A novel model of human brain development and degeneration proposed by scientists at the University of California, Los Angeles, implicates chinks in the fatty armor that coats the brain's internal wiring in such childhood developmental disorders as autism and attention-deficit/hyperactivity disorder.

From a review of scanned and autopsied brain tissue, the investigators said they unraveled the role of the insulation, called myelin, in these conditions.

Laden with more cholesterol than any other brain component, the sheet of fat encases the spindly nerve-cell extensions called axons, permitting them to carry messages to their neighbors in the safety and security of their shield.

The thicker and heavier the cells' coat, the faster and more effective their communication, said team leader Dr.
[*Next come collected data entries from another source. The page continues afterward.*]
Sc_iND750 (zenenhm85/FBA): Pentose Phosphate Pathway
Organism: Saccharomyces cerevisiae S288C
13 reactions and 16 genes.

1. Deoxyribokinase (DRBK), EC 2.7.1.15
   ATP + Deoxyribose => 2 Deoxy D ribose 5 phosphate + ADP + H  (cytosol)
   Genes: RBK1

2. glucose 6 phosphate dehydrogenase endoplasmic reticulum (G6PDH2er), EC 1.1.1.363, 1.1.1.49
   D Glucose 6 phosphate + NADP+ => 6 phospho D glucono 1 5 lactone + H + Nicotinamide adenine dinucleotide phosphate reduced  (endoplasmic_Reticulum)

3. phosphoglucomutase (PGMT), EC 5.4.2.2
   D Glucose 1 phosphate <=> D Glucose 6 phosphate  (cytosol)
   Genes: PGM1 or PGM2

4. glucose 6 phosphate dehydrogenase (G6PDH2), EC 1.1.1.49
   D Glucose 6 phosphate + NADP+ => 6 phospho D glucono 1 5 lactone + H + Nicotinamide adenine dinucleotide phosphate reduced  (cytosol)
   Genes: ZWF1

5. 6 phosphogluconolactonase (PGL), EC 3.1.1.31
   6 phospho D glucono 1 5 lactone + H2O => 6 Phospho D gluconate + H  (cytosol)
   Genes: SOL1 or SOL3 or SOL4 or SOL2

6. phosphogluconate dehydrogenase (GND), EC 1.1.1.44
   6 Phospho D gluconate + NADP+ => CO2 + Nicotinamide adenine dinucleotide phosphate reduced + D Ribulose 5 phosphate  (cytosol)
   Genes: GND2 or GND1

7. ribulose 5 phosphate 3 epimerase (RPE), EC 5.1.3.1
   D Ribulose 5 phosphate <=> D Xylulose 5 phosphate  (cytosol)
   Genes: RPE1

8. transketolase (TKT1), EC 2.2.1.1
   alpha D Ribose 5 phosphate + D Xylulose 5 phosphate <=> Glyceraldehyde 3 phosphate + Sedoheptulose 7 phosphate  (cytosol)
   Genes: TKL2 or TKL1

9. transaldolase (TALA), EC 2.2.1.2
   Glyceraldehyde 3 phosphate + Sedoheptulose 7 phosphate <=> D Erythrose 4 phosphate + D Fructose 6 phosphate  (cytosol)
   Genes: TAL1 or NQM1

10. transketolase (TKT2), EC 2.2.1.1
   D Erythrose 4 phosphate + D Xylulose 5 phosphate <=> D Fructose 6 phosphate + Glyceraldehyde 3 phosphate  (cytosol)
   Genes: TKL1 or TKL2

11. ribose 5 phosphate isomerase (RPI), EC 5.3.1.6
   alpha D Ribose 5 phosphate <=> D Ribulose 5 phosphate  (cytosol)
   Genes: RKI1

12. phosphopentomutase (PPM), EC 5.4.2.7
   alpha D Ribose 1 phosphate <=> alpha D Ribose 5 phosphate  (cytosol)
   Genes: PGM1 or PGM2

13. ribokinase (RBK), EC 2.7.1.15
   ATP + D Ribose => ADP + H + alpha D Ribose 5 phosphate  (cytosol)
   Genes: RBK1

George Bartzokis, professor of neurology at the David Geffen School of Medicine and director of the UCLA Memory Disorders and Alzheimer's Disease Clinic and the Clinical Core of the UCLA Alzheimer's Disease Research Center.

The pioneering neuroscientist said he discovered that myelin production continues unabated throughout the first four decades of life before peaking and plummeting at age 45.

His latest research portrays the protective shield as the neural system's Achilles' heel, vulnerable to a host of environmental assaults.

"Myelination, a process uniquely elaborated in humans, arguably is the most important and most vulnerable process of brain development as we mature and age," Bartzokis said in an interview. "The effect of all toxins should be examined in this context. At present, this is rarely done."

Without adequate insulation, cells won't connect properly, he said. He came to that conclusion after conducting a series of experiments that showed a breakdown in the sheath can expose the naked wiring beneath and open the gates to an array of neurological and behavioral problems.

Bartzokis's hypothesis holds that humans "myelinate" different circuits at various points in life, which could explain the sizeable differences between brain diseases of the young and old.

An early disruption of the process, for instance, may throw for a loop the development of the basic circuits that govern language and social communication, two key impairments in autism, Bartzokis said.

A glitch during the early school years could hamper the ability to process information efficiently and effectively, leading to deficits in attention that characterize ADHD, he said.

Later in life, the result of a malfunction could be Alzheimer's disease, Bartzokis conjectured.

To Bartzokis, the human brain is akin to the high-speed Internet.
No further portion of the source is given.